Sitting on his back deck, Dr. Fauci grudgingly agreed. In Washington, he said, “you’ve got to know what battles to fight, what battles not to fight.” He described himself as a “modest, humble person” — an assertion that, he acknowledged, his critics will never believe, given his many television appearances and cooperation with the filmmakers.

He does interviews, he said, to get his public health message out, and cooperated because he thought it would inspire people to go into public service. Given all that has transpired since he agreed to participate — federal authorities recently arrested a man who repeatedly threatened to kill his entire family — he said he is “a bit uncomfortable about a documentary that features me.”

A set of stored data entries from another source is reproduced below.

Cort
Organism: Mus musculus
Protein name: Cortistatin

Receptors in cell-cell communication lists:
1. Sstr1 (Somatostatin receptor type 1): listed by Baccin 2020, Cain 2020, CellChatDB v2, CellTalkDB, ConnectomeDB2025, LIANA mouse consensus, NeuronChatDB, NicheNet v1, OmniPath ligrecextra, Skelly 2018, Yuzwa 2016; SOMATOSTATIN signalling; secreted signaling; KEGG: mmu04080; Neuropeptide; inferred from the human pair; stimulation; secreted ligand; curators' verdict: not expressed; PMID 12145348, 9125122, 9650799, 9205124, 15333679, 11011067, 10598788
2. Sstr2 (Somatostatin receptor type 2): listed by Baccin 2020, Cain 2020, CellChatDB v2, CellTalkDB, ConnectomeDB2025, LIANA mouse consensus, NeuronChatDB, NicheNet v1, OmniPath ligrecextra, Skelly 2018, Yuzwa 2016; SOMATOSTATIN signalling; secreted signaling; KEGG: mmu04080; Neuropeptide; inferred from the human pair; stimulation; secreted ligand; curators' verdict: not expressed; PMID 12145348, 9125122, 9650799, 10598788, 15333679
3. Sstr3 (Somatostatin receptor type 3): listed by Baccin 2020, Cain 2020, CellChatDB v2, CellTalkDB, ConnectomeDB2025, LIANA mouse consensus, NeuronChatDB, NicheNet v1, OmniPath ligrecextra, Skelly 2018, Yuzwa 2016; SOMATOSTATIN signalling; secreted signaling; KEGG: mmu04080; Neuropeptide; inferred from the human pair; stimulation; secreted ligand; curators' verdict: not expressed; PMID 12145348, 9125122, 9650799, 10598788, 9205124, 15333679
4. Sstr4 (Somatostatin receptor type 4): listed by Baccin 2020, Cain 2020, CellChatDB v2, CellTalkDB, ConnectomeDB2025, LIANA mouse consensus, NeuronChatDB, NicheNet v1, Skelly 2018, Yuzwa 2016; SOMATOSTATIN signalling; secreted signaling; KEGG: mmu04080; Neuropeptide; inferred from the human pair; secreted ligand; curators' verdict: not expressed; PMID 12145348, 9125122, 9650799, 11011067, 10598788, 9205124
5. Sstr5 (Somatostatin receptor type 5): listed by Baccin 2020, Cain 2020, CellChatDB v2, CellTalkDB, ConnectomeDB2025, LIANA mouse consensus, NicheNet v1, OmniPath ligrecextra, Skelly 2018, Yuzwa 2016; SOMATOSTATIN signalling; secreted signaling; KEGG: mmu04080; inferred from the human pair; stimulation; secreted ligand; curators' verdict: not expressed; PMID 11011067, 12145348, 9125122, 9650799, 9205124, 15333679, 10598788
6. Ghsr (Growth hormone secretagogue receptor type 1): listed by Baccin 2020, Cain 2020, CellTalkDB, ConnectomeDB2025, LIANA mouse consensus, NicheNet v1, OmniPath ligrecextra, Skelly 2018, Yuzwa 2016; inferred from the human pair; stimulation; secreted ligand; curators' verdict: not expressed; PMID 17632010, 11227737, 12161511
7. Mrgprx2 (Mas-related G protein-coupled receptor member X2): listed by Cain 2020, LIANA mouse consensus, OmniPath ligrecextra, Yuzwa 2016; stimulation; PMID 34789875, 34789874, 12915402, 16111673
8. Adra2a (Alpha-2A adrenergic receptor): listed by LIANA mouse consensus, NicheNet v1, OmniPath ligrecextra; predicted; PMID 32196115
9. Mrgprb1 (Mas-related G protein-coupled receptor member B1): listed by Baccin 2020, LIANA mouse consensus, NicheNet v1; secreted ligand; curators' verdict: not expressed
10. Mtnr1a (Melatonin receptor type 1A): listed by LIANA mouse consensus, NicheNet v1, OmniPath ligrecextra; predicted; PMID 32196115
11. Grm7 (Metabotropic glutamate receptor 7): listed by LIANA mouse consensus, NicheNet v1; predicted
12. A0A0R4J1D6: listed by OmniPath ligrecextra; stimulation; PMID 9125122, 10598788, 9205124, 11011067, 9650799
13. A0A0R4J1Z0: listed by OmniPath ligrecextra; stimulation; PMID 34789875, 34789874, 12915402, 16111673
14. A0A140T8U8: listed by OmniPath ligrecextra; stimulation; PMID 34789875, 34789874, 12915402, 16111673
15. Ackr3 (Atypical chemokine receptor 3): listed by NicheNet v1; predicted
16. Adora1 (Adenosine receptor A1): listed by NicheNet v1; predicted
17. Adora3 (Adenosine receptor A3): listed by NicheNet v1; predicted
18. Adra2b (Alpha-2B adrenergic receptor): listed by NicheNet v1; predicted
19. Adra2c (Alpha-2C adrenergic receptor): listed by NicheNet v1; predicted
20. Agtr2 (Type-2 angiotensin II receptor): listed by NicheNet v1; predicted
21. Aplnr (Apelin receptor): listed by NicheNet v1; predicted
22. Bdkrb1 (B1 bradykinin receptor): listed by NicheNet v1; predicted
23. Bdkrb2 (B2 bradykinin receptor): listed by NicheNet v1; predicted
24. C3ar1 (C3a anaphylatoxin chemotactic receptor): listed by NicheNet v1; predicted
25. C5ar1 (C5a anaphylatoxin chemotactic receptor 1): listed by NicheNet v1; predicted
26. Casr (Extracellular calcium-sensing receptor): listed by NicheNet v1; predicted
27. Ccr1 (C-C chemokine receptor type 1): listed by NicheNet v1; predicted
28. Ccr10 (C-C chemokine receptor type 10): listed by NicheNet v1; predicted
29. Ccr2 (C-C chemokine receptor type 2): listed by NicheNet v1; predicted
30. Ccr3 (Probable C-C chemokine receptor type 3): listed by NicheNet v1; predicted
31. Ccr4 (C-C chemokine receptor type 4): listed by NicheNet v1; predicted
32. Ccr5 (C-C chemokine receptor type 5): listed by NicheNet v1; predicted
33. Ccr6 (C-C chemokine receptor type 6): listed by NicheNet v1; predicted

A Dr. Fauci doll was sold alongside those of major elected officials like President Biden and Vice President Kamala Harris. Credit…Ted Shaffrey/Associated Press

Dr. Grady, a bioethicist at the N.I.H., is uncomfortable as well; the threats have only grown, she said, since Joe Biden became president. She does not think the film will change any minds. “I think there are fans, and there are haters,” she said. “I don’t think there’s anybody in the middle.”

Dr. Fauci will turn 81 on Christmas Eve. Dr. Grady says he has not had a single day off in 18 months and is “exhausted.” He is taking notes for a memoir, but said he cannot pursue a publishing contract while he is a federal official. With the highly infectious Delta variant spreading across the country, he has given no thought to retiring.

“I’m not completely crazy to think that I’m going to be doing this when I’m 92,” he said. But right now, he said, he is focused on “ending this pandemic, you know, putting it in the rearview mirror, and then maybe taking a deep breath and thinking about retiring.”

And with that, he had to go. Another Saturday afternoon Zoom call was about to begin.